--- DATA IN THIS EXERCISE Enclosed Below ---

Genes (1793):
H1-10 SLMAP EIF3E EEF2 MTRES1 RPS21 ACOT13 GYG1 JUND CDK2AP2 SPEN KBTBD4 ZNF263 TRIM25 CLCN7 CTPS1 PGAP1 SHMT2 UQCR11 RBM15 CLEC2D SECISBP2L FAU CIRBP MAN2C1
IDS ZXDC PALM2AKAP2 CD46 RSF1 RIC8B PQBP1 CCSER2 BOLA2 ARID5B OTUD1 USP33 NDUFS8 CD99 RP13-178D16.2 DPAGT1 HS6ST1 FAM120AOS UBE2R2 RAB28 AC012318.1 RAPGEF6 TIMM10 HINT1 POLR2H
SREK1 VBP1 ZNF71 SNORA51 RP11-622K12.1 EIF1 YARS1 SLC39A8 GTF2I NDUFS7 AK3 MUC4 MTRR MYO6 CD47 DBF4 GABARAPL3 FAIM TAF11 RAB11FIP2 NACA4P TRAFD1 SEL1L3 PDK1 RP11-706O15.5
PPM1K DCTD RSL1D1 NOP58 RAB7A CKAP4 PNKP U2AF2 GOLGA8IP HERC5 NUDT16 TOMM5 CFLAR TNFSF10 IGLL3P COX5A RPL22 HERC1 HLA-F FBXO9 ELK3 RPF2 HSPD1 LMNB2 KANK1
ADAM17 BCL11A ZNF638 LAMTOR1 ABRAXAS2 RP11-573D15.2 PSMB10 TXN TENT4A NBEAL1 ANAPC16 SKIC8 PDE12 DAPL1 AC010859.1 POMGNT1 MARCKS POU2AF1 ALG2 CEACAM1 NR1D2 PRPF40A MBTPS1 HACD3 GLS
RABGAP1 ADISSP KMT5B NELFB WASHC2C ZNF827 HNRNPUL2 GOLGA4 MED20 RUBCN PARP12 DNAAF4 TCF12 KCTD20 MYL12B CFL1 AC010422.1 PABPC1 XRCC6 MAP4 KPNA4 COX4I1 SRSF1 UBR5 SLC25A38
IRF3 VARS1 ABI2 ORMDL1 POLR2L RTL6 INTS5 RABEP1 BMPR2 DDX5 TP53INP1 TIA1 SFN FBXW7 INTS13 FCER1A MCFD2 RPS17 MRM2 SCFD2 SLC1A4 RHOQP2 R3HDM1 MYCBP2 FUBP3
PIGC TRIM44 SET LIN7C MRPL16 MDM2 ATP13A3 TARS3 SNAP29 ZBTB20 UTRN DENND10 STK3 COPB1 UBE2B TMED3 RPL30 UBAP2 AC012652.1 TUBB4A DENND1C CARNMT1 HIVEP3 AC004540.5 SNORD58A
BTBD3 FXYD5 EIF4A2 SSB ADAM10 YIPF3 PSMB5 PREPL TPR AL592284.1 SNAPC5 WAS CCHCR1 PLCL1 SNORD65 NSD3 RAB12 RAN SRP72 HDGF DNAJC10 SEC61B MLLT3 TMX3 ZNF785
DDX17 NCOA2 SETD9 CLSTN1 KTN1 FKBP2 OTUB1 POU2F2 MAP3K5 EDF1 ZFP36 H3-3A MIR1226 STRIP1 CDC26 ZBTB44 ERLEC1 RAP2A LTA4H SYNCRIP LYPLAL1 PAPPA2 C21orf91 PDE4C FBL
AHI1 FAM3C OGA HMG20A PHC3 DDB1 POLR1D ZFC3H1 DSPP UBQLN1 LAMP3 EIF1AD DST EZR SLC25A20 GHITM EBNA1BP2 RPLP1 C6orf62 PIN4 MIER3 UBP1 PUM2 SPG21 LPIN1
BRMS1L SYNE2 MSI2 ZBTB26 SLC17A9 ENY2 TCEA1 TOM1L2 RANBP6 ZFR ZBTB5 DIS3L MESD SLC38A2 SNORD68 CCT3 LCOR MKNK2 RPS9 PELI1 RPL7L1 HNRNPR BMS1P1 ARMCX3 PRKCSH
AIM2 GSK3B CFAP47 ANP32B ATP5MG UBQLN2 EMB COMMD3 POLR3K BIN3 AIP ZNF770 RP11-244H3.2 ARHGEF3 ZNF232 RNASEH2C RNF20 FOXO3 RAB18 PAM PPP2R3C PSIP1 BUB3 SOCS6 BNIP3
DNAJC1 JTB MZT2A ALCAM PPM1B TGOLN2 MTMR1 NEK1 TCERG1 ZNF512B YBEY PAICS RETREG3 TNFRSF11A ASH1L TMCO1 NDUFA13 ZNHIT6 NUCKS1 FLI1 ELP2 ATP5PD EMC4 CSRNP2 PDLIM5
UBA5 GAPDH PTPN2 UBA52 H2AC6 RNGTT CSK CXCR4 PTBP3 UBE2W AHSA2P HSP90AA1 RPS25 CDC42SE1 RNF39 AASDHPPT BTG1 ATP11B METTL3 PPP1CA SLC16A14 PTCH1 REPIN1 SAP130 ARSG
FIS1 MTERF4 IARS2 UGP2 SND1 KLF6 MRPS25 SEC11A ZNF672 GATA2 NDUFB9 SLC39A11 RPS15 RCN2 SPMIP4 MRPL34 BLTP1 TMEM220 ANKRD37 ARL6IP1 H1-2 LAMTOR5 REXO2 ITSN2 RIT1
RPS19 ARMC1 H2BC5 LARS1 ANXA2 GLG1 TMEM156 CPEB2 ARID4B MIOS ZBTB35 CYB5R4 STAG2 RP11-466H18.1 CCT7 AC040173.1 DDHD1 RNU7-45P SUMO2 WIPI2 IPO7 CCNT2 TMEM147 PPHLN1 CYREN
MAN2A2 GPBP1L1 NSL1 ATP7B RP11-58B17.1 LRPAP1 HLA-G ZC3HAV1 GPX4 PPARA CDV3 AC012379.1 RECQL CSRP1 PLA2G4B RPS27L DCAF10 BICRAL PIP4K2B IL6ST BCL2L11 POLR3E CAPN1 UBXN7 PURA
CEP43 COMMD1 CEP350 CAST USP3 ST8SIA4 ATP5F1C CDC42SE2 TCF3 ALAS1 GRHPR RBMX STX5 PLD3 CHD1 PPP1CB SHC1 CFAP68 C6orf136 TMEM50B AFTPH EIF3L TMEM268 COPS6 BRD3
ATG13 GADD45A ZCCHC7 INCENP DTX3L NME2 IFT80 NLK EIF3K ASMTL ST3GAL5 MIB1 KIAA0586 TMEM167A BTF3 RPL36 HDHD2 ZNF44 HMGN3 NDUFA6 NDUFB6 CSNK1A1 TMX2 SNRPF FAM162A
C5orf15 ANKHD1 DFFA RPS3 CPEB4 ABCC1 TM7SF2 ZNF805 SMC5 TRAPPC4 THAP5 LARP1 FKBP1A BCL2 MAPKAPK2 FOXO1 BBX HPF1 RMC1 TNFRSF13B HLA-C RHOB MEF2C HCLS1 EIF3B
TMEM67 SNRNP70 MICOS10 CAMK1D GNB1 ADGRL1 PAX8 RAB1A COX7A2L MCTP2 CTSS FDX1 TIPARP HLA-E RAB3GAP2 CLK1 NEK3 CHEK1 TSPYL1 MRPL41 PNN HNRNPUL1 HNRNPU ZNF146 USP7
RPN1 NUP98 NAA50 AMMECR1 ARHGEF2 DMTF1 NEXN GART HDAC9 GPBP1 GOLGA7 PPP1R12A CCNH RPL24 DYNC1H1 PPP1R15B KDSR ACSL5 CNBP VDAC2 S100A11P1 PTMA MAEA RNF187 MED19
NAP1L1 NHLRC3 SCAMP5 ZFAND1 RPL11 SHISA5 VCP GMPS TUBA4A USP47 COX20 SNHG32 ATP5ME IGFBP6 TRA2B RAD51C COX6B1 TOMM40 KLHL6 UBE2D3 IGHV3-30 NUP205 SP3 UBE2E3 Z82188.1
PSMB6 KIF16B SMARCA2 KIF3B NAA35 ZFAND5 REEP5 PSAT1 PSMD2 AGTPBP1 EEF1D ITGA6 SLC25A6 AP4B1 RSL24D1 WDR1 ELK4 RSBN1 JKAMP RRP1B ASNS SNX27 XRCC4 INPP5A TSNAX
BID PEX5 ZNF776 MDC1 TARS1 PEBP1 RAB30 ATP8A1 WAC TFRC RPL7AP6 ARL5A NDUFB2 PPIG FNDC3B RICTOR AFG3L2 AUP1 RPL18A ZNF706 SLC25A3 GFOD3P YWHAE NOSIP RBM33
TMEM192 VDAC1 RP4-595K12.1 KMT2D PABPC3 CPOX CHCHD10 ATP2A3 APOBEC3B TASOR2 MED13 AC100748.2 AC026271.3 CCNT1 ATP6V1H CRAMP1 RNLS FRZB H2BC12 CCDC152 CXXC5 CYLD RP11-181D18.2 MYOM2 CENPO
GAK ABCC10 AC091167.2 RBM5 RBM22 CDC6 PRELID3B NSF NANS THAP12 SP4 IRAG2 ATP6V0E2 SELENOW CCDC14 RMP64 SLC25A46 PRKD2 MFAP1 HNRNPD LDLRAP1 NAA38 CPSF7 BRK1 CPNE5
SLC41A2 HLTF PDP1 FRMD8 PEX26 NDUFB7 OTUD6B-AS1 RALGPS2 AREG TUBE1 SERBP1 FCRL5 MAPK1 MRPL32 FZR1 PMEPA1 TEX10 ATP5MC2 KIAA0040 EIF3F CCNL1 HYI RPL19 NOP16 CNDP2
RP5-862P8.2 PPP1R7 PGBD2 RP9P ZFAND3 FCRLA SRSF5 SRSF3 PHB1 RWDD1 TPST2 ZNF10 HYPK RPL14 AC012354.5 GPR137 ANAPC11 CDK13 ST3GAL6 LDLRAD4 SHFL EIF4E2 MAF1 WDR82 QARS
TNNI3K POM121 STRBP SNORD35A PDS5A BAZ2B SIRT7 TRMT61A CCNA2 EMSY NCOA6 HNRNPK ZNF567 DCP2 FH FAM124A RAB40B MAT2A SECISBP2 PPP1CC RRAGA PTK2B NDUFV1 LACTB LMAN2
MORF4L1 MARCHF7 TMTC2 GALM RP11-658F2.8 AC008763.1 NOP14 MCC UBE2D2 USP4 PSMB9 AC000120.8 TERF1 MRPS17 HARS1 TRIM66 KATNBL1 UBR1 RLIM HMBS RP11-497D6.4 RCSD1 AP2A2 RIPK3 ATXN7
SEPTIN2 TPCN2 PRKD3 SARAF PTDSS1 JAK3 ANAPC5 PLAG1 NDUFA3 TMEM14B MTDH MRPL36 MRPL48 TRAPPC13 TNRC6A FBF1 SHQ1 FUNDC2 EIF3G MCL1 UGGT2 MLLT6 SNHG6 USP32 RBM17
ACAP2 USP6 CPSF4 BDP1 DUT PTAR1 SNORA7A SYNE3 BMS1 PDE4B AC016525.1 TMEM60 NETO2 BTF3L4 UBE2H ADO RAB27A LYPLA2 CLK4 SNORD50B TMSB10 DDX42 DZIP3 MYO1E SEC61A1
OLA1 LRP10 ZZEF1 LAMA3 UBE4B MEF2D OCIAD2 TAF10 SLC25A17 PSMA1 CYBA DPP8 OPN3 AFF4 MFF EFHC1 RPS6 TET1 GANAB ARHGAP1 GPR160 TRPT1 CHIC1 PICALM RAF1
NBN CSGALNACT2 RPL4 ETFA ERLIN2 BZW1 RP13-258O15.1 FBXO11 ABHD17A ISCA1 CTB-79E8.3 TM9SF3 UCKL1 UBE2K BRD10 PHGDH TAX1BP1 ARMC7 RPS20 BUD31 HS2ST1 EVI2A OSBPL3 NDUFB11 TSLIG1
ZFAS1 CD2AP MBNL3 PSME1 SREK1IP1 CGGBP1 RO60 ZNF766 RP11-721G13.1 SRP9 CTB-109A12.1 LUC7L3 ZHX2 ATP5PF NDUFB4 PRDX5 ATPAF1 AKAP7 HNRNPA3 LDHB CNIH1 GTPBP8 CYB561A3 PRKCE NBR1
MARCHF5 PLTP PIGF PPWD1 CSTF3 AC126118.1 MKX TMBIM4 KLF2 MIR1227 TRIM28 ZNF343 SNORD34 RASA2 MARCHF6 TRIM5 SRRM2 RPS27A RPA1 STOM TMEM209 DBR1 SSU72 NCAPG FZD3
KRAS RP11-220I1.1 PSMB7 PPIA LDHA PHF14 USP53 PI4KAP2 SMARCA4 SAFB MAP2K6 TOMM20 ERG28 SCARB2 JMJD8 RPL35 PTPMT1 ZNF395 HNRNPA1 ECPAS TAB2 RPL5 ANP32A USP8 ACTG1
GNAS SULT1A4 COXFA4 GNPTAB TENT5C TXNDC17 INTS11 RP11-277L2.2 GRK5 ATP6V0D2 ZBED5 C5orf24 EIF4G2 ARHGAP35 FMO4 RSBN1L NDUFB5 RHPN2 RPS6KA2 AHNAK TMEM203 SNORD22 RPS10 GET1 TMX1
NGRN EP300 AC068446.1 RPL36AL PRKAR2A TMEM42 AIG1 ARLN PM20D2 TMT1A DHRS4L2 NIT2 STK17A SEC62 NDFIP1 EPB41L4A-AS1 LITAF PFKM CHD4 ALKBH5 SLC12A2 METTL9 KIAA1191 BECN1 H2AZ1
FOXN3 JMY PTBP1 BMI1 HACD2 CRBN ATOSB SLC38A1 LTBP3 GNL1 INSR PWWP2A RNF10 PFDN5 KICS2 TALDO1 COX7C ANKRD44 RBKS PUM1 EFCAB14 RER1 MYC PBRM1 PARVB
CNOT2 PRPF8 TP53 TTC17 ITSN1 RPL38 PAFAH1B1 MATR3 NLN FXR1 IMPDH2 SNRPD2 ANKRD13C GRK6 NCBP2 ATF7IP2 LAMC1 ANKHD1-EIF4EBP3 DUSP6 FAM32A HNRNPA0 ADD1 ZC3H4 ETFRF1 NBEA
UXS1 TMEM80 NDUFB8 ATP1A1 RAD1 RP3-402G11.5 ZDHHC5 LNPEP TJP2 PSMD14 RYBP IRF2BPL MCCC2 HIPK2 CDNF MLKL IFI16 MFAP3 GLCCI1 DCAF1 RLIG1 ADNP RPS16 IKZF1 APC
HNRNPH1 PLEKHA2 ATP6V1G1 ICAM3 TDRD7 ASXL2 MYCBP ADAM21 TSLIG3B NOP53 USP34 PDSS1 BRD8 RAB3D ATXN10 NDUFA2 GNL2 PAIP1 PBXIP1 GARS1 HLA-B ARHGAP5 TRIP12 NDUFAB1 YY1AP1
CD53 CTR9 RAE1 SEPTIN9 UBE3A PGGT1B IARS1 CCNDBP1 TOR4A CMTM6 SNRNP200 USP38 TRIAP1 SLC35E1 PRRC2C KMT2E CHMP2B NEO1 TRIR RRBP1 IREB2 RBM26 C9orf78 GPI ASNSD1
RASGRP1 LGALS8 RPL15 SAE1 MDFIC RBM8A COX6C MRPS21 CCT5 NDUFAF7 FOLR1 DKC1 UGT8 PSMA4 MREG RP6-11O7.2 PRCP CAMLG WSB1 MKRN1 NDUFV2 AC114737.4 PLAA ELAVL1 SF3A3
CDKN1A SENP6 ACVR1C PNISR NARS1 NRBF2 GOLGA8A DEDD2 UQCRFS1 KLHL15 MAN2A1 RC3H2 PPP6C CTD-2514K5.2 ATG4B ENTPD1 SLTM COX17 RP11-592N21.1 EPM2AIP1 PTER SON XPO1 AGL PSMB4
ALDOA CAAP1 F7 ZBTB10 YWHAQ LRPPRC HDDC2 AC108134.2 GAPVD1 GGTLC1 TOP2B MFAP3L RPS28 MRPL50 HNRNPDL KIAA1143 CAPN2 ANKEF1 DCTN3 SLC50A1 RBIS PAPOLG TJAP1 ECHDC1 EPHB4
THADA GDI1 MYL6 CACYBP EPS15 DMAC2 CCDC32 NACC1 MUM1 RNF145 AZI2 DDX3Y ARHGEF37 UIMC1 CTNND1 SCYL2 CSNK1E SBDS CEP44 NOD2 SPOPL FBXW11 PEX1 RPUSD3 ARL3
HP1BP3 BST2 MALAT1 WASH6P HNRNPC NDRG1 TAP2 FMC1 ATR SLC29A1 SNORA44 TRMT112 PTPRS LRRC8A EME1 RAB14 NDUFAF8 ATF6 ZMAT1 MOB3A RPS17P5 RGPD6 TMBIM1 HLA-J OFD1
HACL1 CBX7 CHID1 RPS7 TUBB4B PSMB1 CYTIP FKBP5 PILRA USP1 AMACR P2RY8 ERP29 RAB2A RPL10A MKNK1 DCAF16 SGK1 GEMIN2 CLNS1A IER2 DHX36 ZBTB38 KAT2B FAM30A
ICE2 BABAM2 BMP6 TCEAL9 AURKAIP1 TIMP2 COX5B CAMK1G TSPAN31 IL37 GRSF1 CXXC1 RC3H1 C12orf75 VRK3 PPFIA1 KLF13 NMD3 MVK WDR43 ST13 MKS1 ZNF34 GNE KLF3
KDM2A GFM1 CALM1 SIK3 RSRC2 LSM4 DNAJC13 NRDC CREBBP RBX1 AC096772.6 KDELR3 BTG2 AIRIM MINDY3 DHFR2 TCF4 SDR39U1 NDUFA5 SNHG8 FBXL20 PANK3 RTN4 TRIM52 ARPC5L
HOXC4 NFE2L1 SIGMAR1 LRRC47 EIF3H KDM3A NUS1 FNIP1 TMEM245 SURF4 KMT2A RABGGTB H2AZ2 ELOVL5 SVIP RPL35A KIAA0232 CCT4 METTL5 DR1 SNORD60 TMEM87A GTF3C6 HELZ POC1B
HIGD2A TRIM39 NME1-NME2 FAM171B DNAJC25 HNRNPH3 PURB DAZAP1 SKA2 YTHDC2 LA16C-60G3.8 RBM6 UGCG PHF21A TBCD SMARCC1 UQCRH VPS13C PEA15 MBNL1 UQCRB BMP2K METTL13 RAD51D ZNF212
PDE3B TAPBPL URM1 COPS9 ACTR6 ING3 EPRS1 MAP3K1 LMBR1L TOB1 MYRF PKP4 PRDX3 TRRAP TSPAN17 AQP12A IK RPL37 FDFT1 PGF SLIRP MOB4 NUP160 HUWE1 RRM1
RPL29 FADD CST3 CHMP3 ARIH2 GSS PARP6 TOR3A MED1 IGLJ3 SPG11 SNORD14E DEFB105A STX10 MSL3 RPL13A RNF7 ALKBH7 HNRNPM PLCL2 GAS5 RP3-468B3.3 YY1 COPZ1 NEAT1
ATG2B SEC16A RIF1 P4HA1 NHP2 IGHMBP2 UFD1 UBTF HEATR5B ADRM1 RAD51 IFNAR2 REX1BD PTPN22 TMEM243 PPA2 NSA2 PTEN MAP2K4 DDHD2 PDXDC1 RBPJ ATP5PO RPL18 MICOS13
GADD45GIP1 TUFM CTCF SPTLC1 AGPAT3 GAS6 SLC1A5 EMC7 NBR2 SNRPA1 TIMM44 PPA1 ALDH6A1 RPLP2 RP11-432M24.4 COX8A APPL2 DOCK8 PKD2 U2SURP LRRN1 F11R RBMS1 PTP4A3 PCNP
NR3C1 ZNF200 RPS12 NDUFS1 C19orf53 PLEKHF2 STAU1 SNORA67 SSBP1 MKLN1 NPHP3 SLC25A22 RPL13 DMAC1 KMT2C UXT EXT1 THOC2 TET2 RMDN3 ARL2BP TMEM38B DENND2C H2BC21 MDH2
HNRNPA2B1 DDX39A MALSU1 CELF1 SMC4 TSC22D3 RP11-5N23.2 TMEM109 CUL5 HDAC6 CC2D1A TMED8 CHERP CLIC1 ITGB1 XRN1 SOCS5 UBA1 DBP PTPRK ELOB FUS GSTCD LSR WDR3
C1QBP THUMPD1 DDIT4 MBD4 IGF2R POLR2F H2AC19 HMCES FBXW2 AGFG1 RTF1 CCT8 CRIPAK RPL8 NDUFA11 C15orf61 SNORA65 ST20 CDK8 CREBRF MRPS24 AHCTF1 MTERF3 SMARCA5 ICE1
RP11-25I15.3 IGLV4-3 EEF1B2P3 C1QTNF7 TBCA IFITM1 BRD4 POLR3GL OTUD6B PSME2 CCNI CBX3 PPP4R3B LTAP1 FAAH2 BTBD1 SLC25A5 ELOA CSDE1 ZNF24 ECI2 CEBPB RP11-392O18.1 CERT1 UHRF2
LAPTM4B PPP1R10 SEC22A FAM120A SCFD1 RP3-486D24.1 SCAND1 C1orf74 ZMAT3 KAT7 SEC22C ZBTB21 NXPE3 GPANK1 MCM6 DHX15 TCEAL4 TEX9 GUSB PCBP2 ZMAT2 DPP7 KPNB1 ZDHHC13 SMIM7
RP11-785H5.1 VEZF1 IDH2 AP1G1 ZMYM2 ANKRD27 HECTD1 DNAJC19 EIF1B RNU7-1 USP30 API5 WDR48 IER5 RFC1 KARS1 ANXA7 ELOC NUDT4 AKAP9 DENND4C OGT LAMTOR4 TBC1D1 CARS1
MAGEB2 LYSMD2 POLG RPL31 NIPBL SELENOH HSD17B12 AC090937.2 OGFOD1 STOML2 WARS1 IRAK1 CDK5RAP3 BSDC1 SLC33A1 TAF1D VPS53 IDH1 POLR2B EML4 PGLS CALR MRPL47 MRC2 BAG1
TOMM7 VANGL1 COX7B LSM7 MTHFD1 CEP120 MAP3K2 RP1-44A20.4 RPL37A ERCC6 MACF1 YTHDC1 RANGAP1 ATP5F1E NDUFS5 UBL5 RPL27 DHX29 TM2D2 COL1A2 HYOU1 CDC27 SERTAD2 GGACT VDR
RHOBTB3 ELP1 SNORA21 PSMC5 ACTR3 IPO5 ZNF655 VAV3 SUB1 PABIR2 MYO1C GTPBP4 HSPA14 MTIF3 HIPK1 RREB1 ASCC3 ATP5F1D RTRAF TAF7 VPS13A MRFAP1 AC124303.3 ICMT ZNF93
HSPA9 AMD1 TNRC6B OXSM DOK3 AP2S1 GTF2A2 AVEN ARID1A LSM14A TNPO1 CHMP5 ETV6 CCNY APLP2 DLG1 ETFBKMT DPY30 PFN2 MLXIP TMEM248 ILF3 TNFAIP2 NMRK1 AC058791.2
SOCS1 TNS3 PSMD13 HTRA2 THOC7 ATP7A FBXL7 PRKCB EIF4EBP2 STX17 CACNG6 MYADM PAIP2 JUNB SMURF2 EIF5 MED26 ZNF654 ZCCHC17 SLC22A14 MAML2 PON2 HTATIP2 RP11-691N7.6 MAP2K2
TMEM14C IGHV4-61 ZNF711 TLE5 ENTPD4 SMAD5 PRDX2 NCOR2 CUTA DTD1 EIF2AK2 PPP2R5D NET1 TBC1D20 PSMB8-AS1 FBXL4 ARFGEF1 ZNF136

--- End of Enclosed DATA IN THIS EXERCISE ---

§ **BRIEF**: Beginning at the line with "C5orf15 ANKHD1 DFFA" and ending at the line with "TMEM67 SNRNP70 MICOS10", reproduce each line of the data above exactly, and add no other lines.

§ **ANSWER TO THIS EXERCISE**:
C5orf15 ANKHD1 DFFA RPS3 CPEB4 ABCC1 TM7SF2 ZNF805 SMC5 TRAPPC4 THAP5 LARP1 FKBP1A BCL2 MAPKAPK2 FOXO1 BBX HPF1 RMC1 TNFRSF13B HLA-C RHOB MEF2C HCLS1 EIF3B
TMEM67 SNRNP70 MICOS10 CAMK1D GNB1 ADGRL1 PAX8 RAB1A COX7A2L MCTP2 CTSS FDX1 TIPARP HLA-E RAB3GAP2 CLK1 NEK3 CHEK1 TSPYL1 MRPL41 PNN HNRNPUL1 HNRNPU ZNF146 USP7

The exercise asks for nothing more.